Earth Is The Strangest Planet
Page 6
They took the boat and the field glasses, and went close in to examine the place. They made out a number of big ants, whose still postures had a certain effect of watching them, dotted about the edge of the rude embarkation jetty. Gerilleau tried ineffectual pistol shots at these. Holroyd thinks he distinguished curious earthworks running between the nearer houses, that may have been the work of the insect conquerors of those human habitations. The explorers pulled past the jetty, and became aware of a human skeleton wearing a loin cloth, and very bright and clean and shining, lying beyond. They came to a pause regarding this… .
“I ’ave all dose lives to consider,” said Gerilleau suddenly.
Holroyd turned and stared at the captain, realizing slowly that he referred to the unappetizing mixture of races that constituted his crew.
“To send a landing party—it is impossible—impossible. They will be poisoned, they will swell, they will swell up and abuse me and die. It is totally impossible. … If we land, I must land alone, alone, in thick boots and with my life in my hand. Perhaps I should live. Or again—I might not land. I do not know. I do not know.”
Holroyd thought he did, but he said nothing.
“De whole thing,” said Gerilleau suddenly, “ ’as been got up to make me ridiculous. De whole thing!”
They paddled about and regarded the clean white skeleton from various points of view, and then they returned to the gunboat. Then Gerilleau’s indecisions became terrible. Steam was got up, and in the afternoon the monitor went on up the river with an air of going to ask somebody something, and by sunset came back again and anchored. A thunderstorm gathered and broke furiously, and then the night became beautifully cool and quiet and everyone slept on deck. Except Gerilleau, who tossed about and muttered. In the dawn he awakened Holroyd.
“Lord!” said Holroyd, “what now?”
“I have decided,” said the captain.
“What—to land?” said Holroyd, sitting up brightly.
“No!” said the captain, and was for a time very reserved. “I have decided,” he repeated, and Holroyd manifested symptoms of impatience.
“Well—yes,” said the captain. “/ shall fire de big gun!”
And he did! Heaven knows what the ants thought of it, but he did. He fired it twice with great sternness and ceremony. All the crew had wadding in their ears, and there was an effect of going into action about the whole affair, and first they hit and wrecked the old sugar mill, and then they smashed the abandoned store behind the jetty. And then Gerilleau experienced the inevitable reaction.
“It is no good,” he said to Holroyd; “no good at all. No sort of bally good. We must go back—for instructions. Dere will be de devil of a row about his ammunition—oh! de devil of a row! You don’t know, ’Olroyd… .”

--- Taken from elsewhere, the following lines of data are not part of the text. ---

MapMan bin: Vesicle trafficking > ER export trafficking > vesicle tethering > TRAPP-I tethering complex > component TRAPPC6/TRS33
Species: Brachypodium distachyon
Database: MapMan bin assignment (PLAZA 5.0)
Identifier: 22.1.3.1.6
Parent terms: is a Vesicle trafficking > ER export trafficking > vesicle tethering > TRAPP-I tethering complex

Genes assigned to this bin (2):
- Bradi3g29106
- LOC100842892 (trafficking protein particle complex subunit 6B)
One subsystem of 16bestgem Nannochloropsis gaditana, a genome-scale metabolic model of Microchloropsis gaditana: 3 reactions and 6 genes.

reaction | equation | compartment | EC | gene rule | PMID
omega-amidase nit2 | 2-oxoglutaramate + H2O => 2-oxoglutarate + ammonium | cytosol | - | (Naga_101201g2) or (Naga_100900g3) or (Naga_100941g2) | -
4-Aminobutanoate:2-oxoglutarate aminotransferase | 4-aminobutanoate + 2-oxoglutarate <=> L-glutamate + succinate semialdehyde | cytosol | - | Naga_100091g4 | -
Succinate-semialdehyde:NADP+ oxidoreductase | succinate semialdehyde + NADP+ + H2O => succinate + NADPH + 2 H+ | cytosol | - | (Naga_100031g34) or (Naga_100009g74) | -

Subsystem: nicotine degradation I (pyridine pathway)
Organism: Polioptila caerulea. Proteins placed by automatic annotation (unreviewed entries).

Member: deoxyhypusine monooxygenase (EC 1.14.99.29). Genes: Dohh (POLCAE_R08763, A0A7K5EXJ3)
  [eIF5A protein]-deoxyhypusine + AH2 + O2 = [eIF5A protein]-hypusine + A + H2O [RHEA:14101]

Pathway: eIF5A hypusination (protein modification) in Polioptila caerulea.
Organism: Dictyostelium purpureum. Proteins placed by automatic annotation (unreviewed entries).

Member: deoxyhypusine monooxygenase (EC 1.14.99.29). Genes: DICPUDRAFT_158856 (F1A2N7)
  [eIF5A protein]-deoxyhypusine + AH2 + O2 = [eIF5A protein]-hypusine + A + H2O [RHEA:14101]

Pathway: eIF5A hypusination (protein modification) in Dictyostelium purpureum.
Organism: Metschnikowia aff. pulcherrima. Proteins placed by automatic annotation (unreviewed entries).

Member: deoxyhypusine monooxygenase (EC 1.14.99.29). Genes: MPUL0D01000 (METSCH_D01000, A0A4P6XNV8)
  [eIF5A protein]-deoxyhypusine + AH2 + O2 = [eIF5A protein]-hypusine + A + H2O [RHEA:14101]

Pathway: eIF5A hypusination (protein modification) in Metschnikowia aff. pulcherrima.
Organism: Xenopus tropicalis

Inferred computationally, by protein orthology, from the curated human pathway; names of forms and residue numbers follow that pathway's proteins.

Steps in order:

Reaction 1: RAF1 binds p21 RAS:GTP
p21 RAS:GTP [plasma membrane] + RAF1 [cytosol] => p21 RAS:GTP:RAF1 [plasma membrane]
Where:
  p21 RAS:GTP = complex of GTP, Ghost homologue of mature p21 RAS
  p21 RAS:GTP:RAF1 = complex of RAF1, p21 RAS:GTP
PMID: 15520807, 17462920, 7517401
Leads to: step 2

Reaction 2: PAK phosphorylates p21 RAF1 on S338
ATP [cytosol] + p21 RAS:GTP:RAF1 [plasma membrane] => ADP [cytosol] + p21 RAS:GTP:p-S338-RAF1 [plasma membrane]
Catalyst: PAK1,2,3 [cytosol], protein serine/threonine kinase activity (EC 2.7.11.-)
Where:
  p21 RAS:GTP:p-S338-RAF1 = complex of p-S338-RAF1 (raf1), p21 RAS:GTP
  p-S338-RAF1 (raf1): with O-phospho-L-serine at 338
  PAK1,2,3 = any of PAK1, PAK2, PAK3
PMID: 15520807, 20363321, 17462920
Leads to: step 3

Reaction 3: SFKs phosphorylates RAF1 on Y340,Y341
p21 RAS:GTP:p-S338-RAF1 [plasma membrane] + 2 ATP [cytosol] => 2 ADP [cytosol] + p21 RAS:GTP:p-S338,Y340,Y341-RAF1 [plasma membrane]
Catalyst: FYN, LYN [cytosol], protein tyrosine kinase activity (EC 2.7.10.2)
Where:
  p21 RAS:GTP:p-S338,Y340,Y341-RAF1 = complex of p-S338,Y340,Y341-RAF1 (raf1), p21 RAS:GTP
  p-S338,Y340,Y341-RAF1 (raf1): with O-phospho-L-serine at 338, O4'-phospho-L-tyrosine at 340, O4'-phospho-L-tyrosine at 341
  FYN, LYN = any of FYN, LYN
PMID: 16434485, 20363321

Members (6): fyn, lyn, pak1, pak2, pak3, raf1

Name of the pathway: CD209 (DC-SIGN) signaling
Reactome R-XTR-5621575

Parent pathway: C-type lectin receptors (CLRs)

PMID: 11017109, 20816209, 18772280, 18998127, 10721994, 17462920, 10721995
plasmalogen degradation in Fucus serratus
Subsystem of 16bestgem Fucus serratus MALE, a genome-scale metabolic model of Fucus serratus. It holds 4 reactions and 2 genes.

1. RXN-17737
   a 1-(1-alkenyl)-sn-glycero-3-phosphocholine + H2O => a 1-alk-1-enyl-sn-glycerol + phosphocholine + H+  (cytosol)
   Genes: F_serratus_M_contig67_17709_1

2. RXN-17738
   a 1-O-(alk-1-enyl)-sn-glycero-3-phosphoethanolamine + H2O => a 1-alk-1-enyl-sn-glycerol + O-phosphoethanolamine + H+  (cytosol)
   Genes: F_serratus_M_contig67_17709_1

3. RXN-17740
   a 1-O-(alk-1-enyl)-sn-glycero-3-phosphoethanolamine + H2O => a 1-O-(alk-1-enyl)-sn-3-phosphoglycerol + ethanolamine + H+  (cytosol)
   Genes: F_serratus_M_contig1319_2367_1

4. RXN-17741
   a 1-(1-alkenyl)-sn-glycero-3-phosphocholine + H2O => a 1-O-(alk-1-enyl)-sn-3-phosphoglycerol + choline + H+  (cytosol)
   Genes: F_serratus_M_contig1319_2367_1
A KEGG organism pathway
Organism: Mus pahari (shrew mouse) (Eukaryotes > Animals > Mammals > Rodents)

Reaction sequence 1:
1) [Protein]-L-serine => (Xyl)1 (Ser)1. UDP-D-xylose + [Protein]-L-serine <=> UDP + G00154 (R05925, EC 2.4.2.26). Catalysed by protein xylosyltransferase: Xylt1 (110324603), Xylt2 (110331511).
2) (Xyl)1 (Ser)1 => (Gal)1 (Xyl)1 (Ser)1. UDP-D-galactose + G00154 <=> UDP + G00155 (R05926, EC 2.4.1.133). Catalysed by xylosylprotein 4-beta-galactosyltransferase: B4galt7 (110333877).
3) (Gal)1 (Xyl)1 (Ser)1 => (Gal)2 (Xyl)1 (Ser)1. UDP-D-galactose + G00155 <=> UDP + G00156 (R05927, EC 2.4.1.134). Catalysed by galactosylxylosylprotein 3-beta-galactosyltransferase: B3galt6 (110322882).
4) (Gal)2 (Xyl)1 (Ser)1 => (Gal)2 (GlcA)1 (Xyl)1 (Ser)1. UDP-D-glucuronate + G00156 <=> UDP + G00157 (R05928, EC 2.4.1.135). Catalysed by galactosylgalactosylxylosylprotein 3-beta-glucuronosyltransferase 3: B3gat3 (110320357).

Reaction sequence 2:
1) (Gal)2 (GlcA)1 (Xyl)1 (Ser)1 => (Gal)2 (GalNAc)1 (GlcA)1 (Xyl)1 (Ser)1. UDP-N-acetyl-D-galactosamine + G00157 <=> UDP + G00158 (R05929, EC 2.4.1.174). Catalysed by chondroitin sulfate N-acetylgalactosaminyltransferase 1/2: Csgalnact2 (110315909), Csgalnact1 (110336490).
2) (Gal)2 (GalNAc)1 (GlcA)1 (Xyl)1 (Ser)1 => (Gal)2 (GalNAc)1 (GlcA)2 (Xyl)1 (Ser)1. UDP-D-glucuronate + G00158 <=> UDP + G00159 (R05931, EC 2.4.1.226). Catalysed by chondroitin polymerizing factor: Chpf (110321900); chondroitin polymerizing factor 2: Chpf2 (110317299); chondroitin sulfate synthase: Chsy3 (110333105), Chsy1 (110320892).
3) (Gal)2 (GalNAc)1 (GlcA)2 (Xyl)1 (Ser)1 => (Gal)2 (GalNAc)2 (GlcA)2 (Xyl)1 (Ser)1. UDP-N-acetyl-D-galactosamine + G00159 <=> UDP + G00160 (R05932, EC 2.4.1.175). Catalysed by chondroitin polymerizing factor: Chpf; chondroitin sulfate synthase: Chsy3, Chsy1.

Further reactions:
- Chondroitin <=> Dermatan (R04104, EC 5.1.3.19). Catalysed by chondroitin-glucuronate 5-epimerase: Dse (110326742).

Other genes on the map:
- Chst11 (110326561): carbohydrate sulfotransferase 11 isoform X1 [K01017; EC 2.8.2.5]
- Chst12 (110312842): carbohydrate sulfotransferase 12 [K04742; EC 2.8.2.5]
- Chst13 (110313950): carbohydrate sulfotransferase 13 [K07779; EC 2.8.2.5]
- Chst3 (110326953): carbohydrate sulfotransferase 3 [K01020; EC 2.8.2.17]
- Chst7 (110314085): carbohydrate sulfotransferase 7 [K04743; EC 2.8.2.17]
- Chst15 (110322292): carbohydrate sulfotransferase 15 [K08106; EC 2.8.2.33]
- Ust (110338089): uronyl 2-sulfotransferase [K03193; EC 2.8.2.-]
- Chst14 (110318491): carbohydrate sulfotransferase 14 [K08105; EC 2.8.2.35]

Name of this pathway: Glycosaminoglycan biosynthesis - chondroitin sulfate / dermatan sulfate - Mus pahari (shrew mouse)
KEGG pathway mpah00532
Class: Metabolism > Glycan biosynthesis and metabolism

Modules complete in this genome:
- Glycosaminoglycan biosynthesis, linkage tetrasaccharide (M00057)
- Glycosaminoglycan biosynthesis, chondroitin sulfate backbone (M00058)
Organism: Glycine max
Source: MapMan bin assignment (PLAZA 5.0)

Subgroup 1 (17):
- Glyma.07G270700
- LOC100777308 (probable LRR receptor-like serine/threonine-protein kinase At1g06840-like)
- LOC100780344 (leucine-rich repeat receptor protein kinase HPCA1)
- LOC100782142 (leucine-rich repeat receptor protein kinase HPCA1)
- LOC100782366 (leucine-rich repeat receptor protein kinase HPCA1)
- LOC100785752 (probable LRR receptor-like serine/threonine-protein kinase At1g06840)
- LOC100786172 (leucine-rich repeat receptor protein kinase HPCA1)
- LOC100786467 (probable LRR receptor-like serine/threonine-protein kinase At1g06840)
- LOC100792249 (leucine-rich repeat receptor protein kinase HPCA1)
- LOC100796868 (putative leucine-rich repeat protein kinase family protein)
- LOC100798809 (probable LRR receptor-like serine/threonine-protein kinase At1g06840)
- LOC100799888 (probable LRR receptor-like serine/threonine-protein kinase At1g06840)
- LOC100801035 (probable LRR receptor-like serine/threonine-protein kinase At1g06840)
- LOC100809775 (probable LRR receptor-like serine/threonine-protein kinase At1g06840)
- LOC100810323 (leucine-rich repeat receptor protein kinase HPCA1)
- LOC100811702 (leucine-rich repeat receptor protein kinase HPCA1)
- LOC100815005 (probable LRR receptor-like serine/threonine-protein kinase At1g06840)

Subgroup 2 (20):
LOC100783862, LOC100305385, LOC100784864, LOC100815226, LOC100798233, LOC100786496, LOC100791136, LOC100801071, LOC100780567, LOC100800529, LOC100798947, LOC100784920, LOC100817368, LOC100305400, LOC100812068, LOC121173337, LOC100305357, LOC100305430, SARK, LOC100785451

MapMan bin: Protein modification > phosphorylation > TKL protein kinase superfamily > LRR-VIII protein kinase families
Identifier: 18.4.1.8
Parent terms: is a Protein modification > phosphorylation > TKL protein kinase superfamily
Child terms with annotated genes: Protein modification > phosphorylation > TKL protein kinase superfamily > LRR-VIII protein kinase families > protein kinase (LRR-VIII-1) (17); Protein modification > phosphorylation > TKL protein kinase superfamily > LRR-VIII protein kinase families > protein kinase (LRR-VIII-2) (20)
Organism: Linum usitatissimum
Source: FlaxCyc enzyme list, placed on PMN pathways by enzyme name (computationally predicted pathway/genome database)

Reactions in order:
1. an acyl-CoA + sn-glycerol 3-phosphate => a 2-lysophosphatidate + coenzyme A (EC 2.3.1.15)
   enzyme: acyl-CoA:sn-glycerol-3-phosphate 1-O-acyltransferase, encoded by LUS10040277.G, LUS10004711.G, LUS10000072.G, LUS10031396.G, LUS10017794.G, LUS10020767.G, LUS10014443.G, LUS10000675.G, LUS10007344.G, LUS10018832.G, LUS10002421.G, LUS10004833.G, LUS10004835.G, LUS10000071.G, LUS10029839.G, LUS10023947.G, LUS10001449.G, LUS10002500.G, LUS10002501.G, LUS10010741.G, LUS10011062.G, LUS10036684.G, LUS10010934.G
2. an acyl-CoA + a 2-lysophosphatidate => a phosphatidate + coenzyme A (EC 2.3.1.51)
   enzyme: acyl-CoA:1-acyl-sn-glycerol-3-phosphate 2-O-acyltransferase, encoded by LUS10040492.G, LUS10024310.G, LUS10042356.G, LUS10022158.G, LUS10026312.G, LUS10018803.G, LUS10002556.G, LUS10032727.G, LUS10027375.G, LUS10036259.G, LUS10011298.G, LUS10033927.G
3. H2O + a phosphatidate => phosphate + a 1,2-diacyl-sn-glycerol (EC 3.1.3.4)
   enzyme: phosphatidate phosphatase, encoded by LUS10021733.G, LUS10015975.G, LUS10013470.G, LUS10000850.G, LUS10025284.G, LUS10028327.G, LUS10028328.G, LUS10028489.G, LUS10028326.G, LUS10041773.G, LUS10041774.G, LUS10004345.G, LUS10007933.G, LUS10035261.G, LUS10035262.G, LUS10034629.G, LUS10034630.G, LUS10019919.G, LUS10026489.G, LUS10009064.G
   follows step 4
4. CTP + a 1,2-diacyl-sn-glycerol => CDP + a phosphatidate + H+ (EC 2.7.1.174)
   no enzyme is linked to this step in the database
5. 2 1,2-diacyl-sn-glycerol <=> a triacyl-sn-glycerol + a 2-acylglycerol (EC 2.3.1)
   no enzyme is linked to this step in the database
   follows step 3
6. a phosphatidylcholine + a 1,2-diacyl-sn-glycerol => a triacyl-sn-glycerol + a 2-lysophosphatidylcholine (EC 2.3.1.158)
   enzyme: Phospholipid:diacylglycerol acyltransferase, encoded by LUS10024927.G, LUS10003615.G, LUS10037657.G, LUS10017165.G, LUS10043360.G, LUS10043361.G, LUS10015639.G, LUS10019519.G, LUS10021564.G, LUS10008234.G
   follows step 3
7. a 1,2-diacyl-sn-glycerol + an acyl-CoA => a triacyl-sn-glycerol + coenzyme A (EC 2.3.1.20)
   enzyme: acyl-CoA:diacylglycerol acyltransferase, encoded by LUS10030256.G, LUS10030257.G, LUS10004008.G, LUS10009975.G, LUS10017717.G, LUS10017718.G, LUS10017721.G, LUS10014075.G, LUS10027887.G, LUS10033680.G, LUS10033678.G, LUS10012560.G, LUS10002836.G, LUS10017154.G, LUS10009718.G, LUS10043361.G, LUS10041529.G, LUS10013796.G, LUS10038034.G, LUS10019840.G, LUS10022417.G, LUS10021582.G, LUS10018998.G, LUS10039843.G, LUS10039135.G, LUS10039136.G, LUS10033848.G
   follows step 3

Genes (91): LUS10040277.G, LUS10004711.G, LUS10000072.G, LUS10031396.G, LUS10017794.G, LUS10020767.G, LUS10014443.G, LUS10000675.G, LUS10007344.G, LUS10018832.G, LUS10002421.G, LUS10004833.G, LUS10004835.G, LUS10000071.G, LUS10029839.G, LUS10023947.G, LUS10001449.G, LUS10002500.G, LUS10002501.G, LUS10010741.G, LUS10011062.G, LUS10036684.G, LUS10010934.G, LUS10040492.G, LUS10024310.G, LUS10042356.G, LUS10022158.G, LUS10026312.G, LUS10018803.G, LUS10002556.G, LUS10032727.G, LUS10027375.G, LUS10036259.G, LUS10011298.G, LUS10033927.G, LUS10021733.G, LUS10015975.G, LUS10013470.G, LUS10000850.G, LUS10025284.G, LUS10028327.G, LUS10028328.G, LUS10028489.G, LUS10028326.G, LUS10041773.G, LUS10041774.G, LUS10004345.G, LUS10007933.G, LUS10035261.G, LUS10035262.G, LUS10034629.G, LUS10034630.G, LUS10019919.G, LUS10026489.G, LUS10009064.G, LUS10024927.G, LUS10003615.G, LUS10037657.G, LUS10017165.G, LUS10043360.G, LUS10043361.G, LUS10015639.G, LUS10019519.G, LUS10021564.G, LUS10008234.G, LUS10030256.G, LUS10030257.G, LUS10004008.G, LUS10009975.G, LUS10017717.G, LUS10017718.G, LUS10017721.G, LUS10014075.G, LUS10027887.G, LUS10033680.G, LUS10033678.G, LUS10012560.G, LUS10002836.G, LUS10017154.G, LUS10009718.G, LUS10041529.G, LUS10013796.G, LUS10038034.G, LUS10019840.G, LUS10022417.G, LUS10021582.G, LUS10018998.G, LUS10039843.G, LUS10039135.G, LUS10039136.G, LUS10033848.G

This is the pathway diacylglycerol and triacylglycerol biosynthesis

Identifier: TRIGLSYN-PWY
Synonyms: triglyceride biosynthesis; Kennedy pathway; TAG biosynthesis
Pathway class: Fatty Acid and Lipid Biosynthesis
Linked pathways: a triacyl-sn-glycerol -> triacylglycerol degradation
Evidence in the reference record: experimental
References: PMID 22910056, 16135509, 2542283, 19150427

Summary (from the reference record of this pathway):
Triacylglycerol (TAG) is the major lipid reserve in plants and animals. The assembly of TAG occurs in the endoplasmic reticulum (ER). Four consecutive reactions are catalyzed by ER membrane bound enzymes. The two intermediates, phosphatidate and 1,2-diacylglycerol, are also substrates for the synthesis of membrane lipids glycosylglycerides and phosphoglycerides. Thus, the last step in the pathway, catalyzed by diacylglycerol acyltransferase, is the only dedicated step in triacylglycerol synthesis. The traditional Kennedy pathway does not include the reaction (EC 2.3.1.158, phospholipid:diacylglycerol acyltransferase, PDAT) where phospholipid is utilized as the acyl donor in TAG formation. The role of the PDAT route in TAG biosynthesis was clearly shown in yeast[PMID 10829075]. PDAT activity in plants was demonstrated in a few oil seed plants including caster bean[PMID 10829075]. The caster bean seeds have a high content of ricinoleat in the seed oil. Ricinoleat and other unusual fatty acids are modified from acyl groups linked to phospholipids, and transferred to TAG afterwards. PDAT was proposed playing an important role in the last step. However, the contribution of PDAT to TAG biosynthesis in other plants is not clear. Overexpressing or knockout of the Arabidopsis PDAT had no effect on TAG biosynthesis[PMID 15247387, 15907694]. The constitution of different species of saturated and unsaturated fatty acids at the sn-1, sn-2, and sn-3 positions of the glycerol backbone varies among different plants, and is determined by substrate specificities of the three acyltransferases involved in this pathway. The composition of distinct fatty acids in TAG determines the quality and property of lipids of different plants, and also contributes to cold temperature sensitivity of different plants.
Organism: Capsicum annuum
Source: MapMan bin assignment (PLAZA 5.0)

Genes assigned to this bin (3):
- CAN.G1301.1
- CAN.G834.14
- CAN.G947.12

MapMan bin: Solute transport > carrier-mediated transport > DMT superfamily > NST-TPT group > nucleotide sugar transporter (UTR7)
Identifier: 24.2.1.1.8
Parent terms: is a Solute transport > carrier-mediated transport > DMT superfamily > NST-TPT group
Organism: Homo sapiens

Components:
- ELAPOR2 (Endosome/lysosome-associated apoptosis and autophagy regulator family member 2, UniProt A8MWY0)
- ARMH4 (Armadillo-like helical domain-containing protein 4, UniProt Q86TY3)

hu.MAP: huMAP3_02981.1
Evidence: machine learning method evidence used in automatic assertion (ECO:0008004)

Complex: Predicted complex ARMH4-ELAPOR2
Complex Portal accession: CPX-12089
Glyma.11G240600 Glyma.15G209800 Glyma.13G355100 Glyma.13G121600 Glyma.18G011300 Glyma.03G160200 Glyma.12G014000 Glyma.08G281400 Glyma.13G212500 Glyma.08G185800 Glyma.14G071400 Glyma.03G226400 Glyma.03G054700 Glyma.11G250600 Glyma.07G080400 Glyma.13G047700 Glyma.10G234200 Glyma.08G203600 Glyma.11G204300 Glyma.17G161800 Glyma.U008400 Glyma.10G259900 Glyma.03G008800 Glyma.09G211100 Glyma.06G206300
Glyma.13G040900 Glyma.02G119300 Glyma.02G296800 Glyma.09G130100 Glyma.19G206200 Glyma.13G076200 Glyma.17G037800 Glyma.10G234100 Glyma.06G014500 Glyma.05G085600 Glyma.15G009500 Glyma.09G232300 Glyma.12G113300 Glyma.07G060700 Glyma.11G226400 Glyma.07G212400 Glyma.19G157300 Glyma.03G096500 Glyma.03G258500 Glyma.03G261700 Glyma.16G175400 Glyma.17G170000 Glyma.07G155000 Glyma.11G147700 Glyma.08G301600
Glyma.18G104800 Glyma.16G198800 Glyma.18G134200 Glyma.13G007400 Glyma.15G086400 Glyma.20G016400 Glyma.08G076300 Glyma.02G085400 Glyma.08G248500 Glyma.07G271300 Glyma.08G253900 Glyma.19G078200 Glyma.05G087200 Glyma.12G202000 Glyma.06G169900 Glyma.13G300100 Glyma.12G237500 Glyma.20G103800 Glyma.14G046700 Glyma.15G225200 Glyma.07G151500 Glyma.13G005800 Glyma.17G123900 Glyma.13G302300 Glyma.11G167600
Glyma.18G018400 Glyma.07G009200 Glyma.19G076700 Glyma.13G229200 Glyma.12G093700 Glyma.11G236900 Glyma.18G243600 Glyma.13G350900 Glyma.04G042500 Glyma.17G041900 Glyma.12G075600 Glyma.18G234300 Glyma.13G140000 Glyma.16G162900 Glyma.08G219900 Glyma.07G271200 Glyma.18G257100 Glyma.14G053400 Glyma.13G098500 Glyma.13G312800 Glyma.15G251900 Glyma.18G162900 Glyma.06G017500 Glyma.01G158300 Glyma.10G297600
Glyma.16G211900 Glyma.12G179000 Glyma.18G141400 Glyma.03G044600 Glyma.07G038300 Glyma.19G033500 Glyma.19G029800 Glyma.14G036200 Glyma.16G012000 Glyma.02G310900 Glyma.13G181500 Glyma.19G019900 Glyma.20G051200 Glyma.09G083600 Glyma.06G139200 Glyma.14G167000 Glyma.16G005400 Glyma.11G133800 Glyma.11G156700 Glyma.02G174100 Glyma.14G007700 Glyma.09G218700 Glyma.12G119800 Glyma.10G067100 Glyma.05G052400
Glyma.15G081500 Glyma.03G187600 Glyma.02G220600 Glyma.18G288700 Glyma.07G106900 Glyma.18G146300 Glyma.15G077400 Glyma.12G067200 Glyma.04G102400 Glyma.09G023600 Glyma.15G040000 Glyma.13G312500 Glyma.08G147700 Glyma.19G097100 Glyma.20G179700 Glyma.06G205000 Glyma.03G094200 Glyma.10G285800 Glyma.07G094700 Glyma.02G134700 Glyma.06G179900 Glyma.02G167400 Glyma.19G095900 Glyma.09G210000 Glyma.04G256300
Glyma.18G017800 Glyma.04G229500 Glyma.14G113200 Glyma.06G170600 Glyma.11G221300 Glyma.06G292400 Glyma.19G091000 Glyma.15G128200 Glyma.10G028300 Glyma.18G127900 Glyma.13G003100 Glyma.02G040600 Glyma.10G247700 Glyma.11G108300 Glyma.20G109400 Glyma.12G109500 Glyma.09G163000 Glyma.15G123100 Glyma.18G217500 Glyma.13G237000 Glyma.11G024400 Glyma.14G150800 Glyma.02G271900 Glyma.02G122100 Glyma.08G208500
Glyma.17G201600 Glyma.09G127400 Glyma.04G138600 Glyma.08G104100 Glyma.12G109400 Glyma.04G136200 Glyma.06G267600 Glyma.19G204400 Glyma.06G186000 Glyma.01G058400 Glyma.17G118600 Glyma.09G142900 Glyma.10G094300 Glyma.13G160800 Glyma.17G172200 Glyma.11G130800 Glyma.03G230800 Glyma.01G079600 Glyma.07G152600 Glyma.09G144400 Glyma.18G208300 Glyma.14G131500 Glyma.15G203300 Glyma.11G143600 Glyma.08G075700
Glyma.04G028300 Glyma.17G072700 Glyma.08G044600 Glyma.14G174100 Glyma.17G093200 Glyma.11G191900 Glyma.18G143600 Glyma.15G042200 Glyma.14G059600 Glyma.19G132500 Glyma.08G259200 Glyma.05G191400 Glyma.08G122600 Glyma.15G050100 Glyma.13G360000 Glyma.18G092300 Glyma.04G231300 Glyma.13G153500 Glyma.01G123500 Glyma.05G043600 Glyma.04G191300 Glyma.02G069100 Glyma.10G146100 Glyma.18G007700 Glyma.20G174800
Glyma.17G109300 Glyma.12G226500 Glyma.20G135800 Glyma.13G338700 Glyma.02G098700 Glyma.16G220100 Glyma.04G008900 Glyma.03G221800 Glyma.11G120700 Glyma.06G160700 Glyma.02G072200 Glyma.04G112000 Glyma.16G144700 Glyma.16G033100 Glyma.07G162800 Glyma.11G024900 Glyma.12G113400 Glyma.05G163900 Glyma.20G177400 Glyma.03G113700 Glyma.19G010200 Glyma.13G164300 Glyma.02G278400 Glyma.06G156300 Glyma.12G033600
Glyma.03G148900 Glyma.02G308400 Glyma.13G352600 Glyma.15G098400 Glyma.02G280400 Glyma.18G005600 Glyma.12G230600 Glyma.19G179300 Glyma.18G260200 Glyma.18G297100 Glyma.10G146200 Glyma.06G154000 Glyma.20G086400 Glyma.05G204100 Glyma.01G153800 Glyma.11G113300 Glyma.16G196900 Glyma.13G348100 Glyma.20G118900 Glyma.06G033100 Glyma.15G024700 Glyma.15G210100 Glyma.03G145500 Glyma.06G176000 Glyma.14G087700
# DNA replication - Klebsiella planticola
KEGG pathway rpln03030
Organism: Klebsiella planticola (Prokaryotes > Bacteria > Enterobacteria > Klebsiella)
Class: Genetic Information Processing > Replication and repair

Genes
B1209_09415: DNA polymerase III subunit theta [K02345; EC 2.7.7.7]
B1209_27215: DNA polymerase III subunit theta [K02345; EC 2.7.7.7]
B1209_21985: DNA polymerase III subunit epsilon [K02342; EC 2.7.7.7]
B1209_22145: DNA polymerase III subunit alpha [K02337; EC 2.7.7.7]
B1209_20890: DNA polymerase III subunit gamma/tau [K02343; EC 2.7.7.7]
B1209_16760: DNA polymerase III subunit delta' [K02341; EC 2.7.7.7]
B1209_19400: DNA polymerase III subunit delta [K02340; EC 2.7.7.7]
B1209_23315: DNA polymerase III subunit psi [K02344; EC 2.7.7.7]
B1209_24225: DNA polymerase III subunit chi [K02339; EC 2.7.7.7]
B1209_00010: DNA polymerase III subunit beta [K02338; EC 2.7.7.7]
B1209_25345: replicative DNA helicase [K02314; EC 5.6.2.3]
B1209_25310: ssDNA-binding protein [K03111]
B1209_27230: single-stranded DNA-binding protein [K03111]
B1209_21990: ribonuclease HI [K03469; EC 3.1.26.4]
B1209_22150: ribonuclease HII [K03470; EC 3.1.26.4]
B1209_26730: DNA polymerase I [K02335; EC 2.7.7.7]
ligA (B1209_06710): DNA ligase (NAD(+)) LigA [K01972; EC 6.5.1.2]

He stood regarding the world in infinite perplexity for a space.
“But what else was there to do?” he cried.
In the afternoon the monitor started downstream again, and in the evening a landing party took the body of the lieutenant and buried it on the bank upon which the new ants had not so far appeared… .
IV
I heard this story—in a fragmentary state—from Holroyd not three weeks ago.
These new ants have got into his brain, and he has come back to England with the idea, as he says, of “exciting people” about them “before it is too late.” He said they threaten British Guiana, which cannot be much over a trifle of a thousand miles from their present sphere of activity, and that the Colonial Office ought to get to work upon them at once. He declaims with great passion: “These are intelligent ants. Just think what that means!”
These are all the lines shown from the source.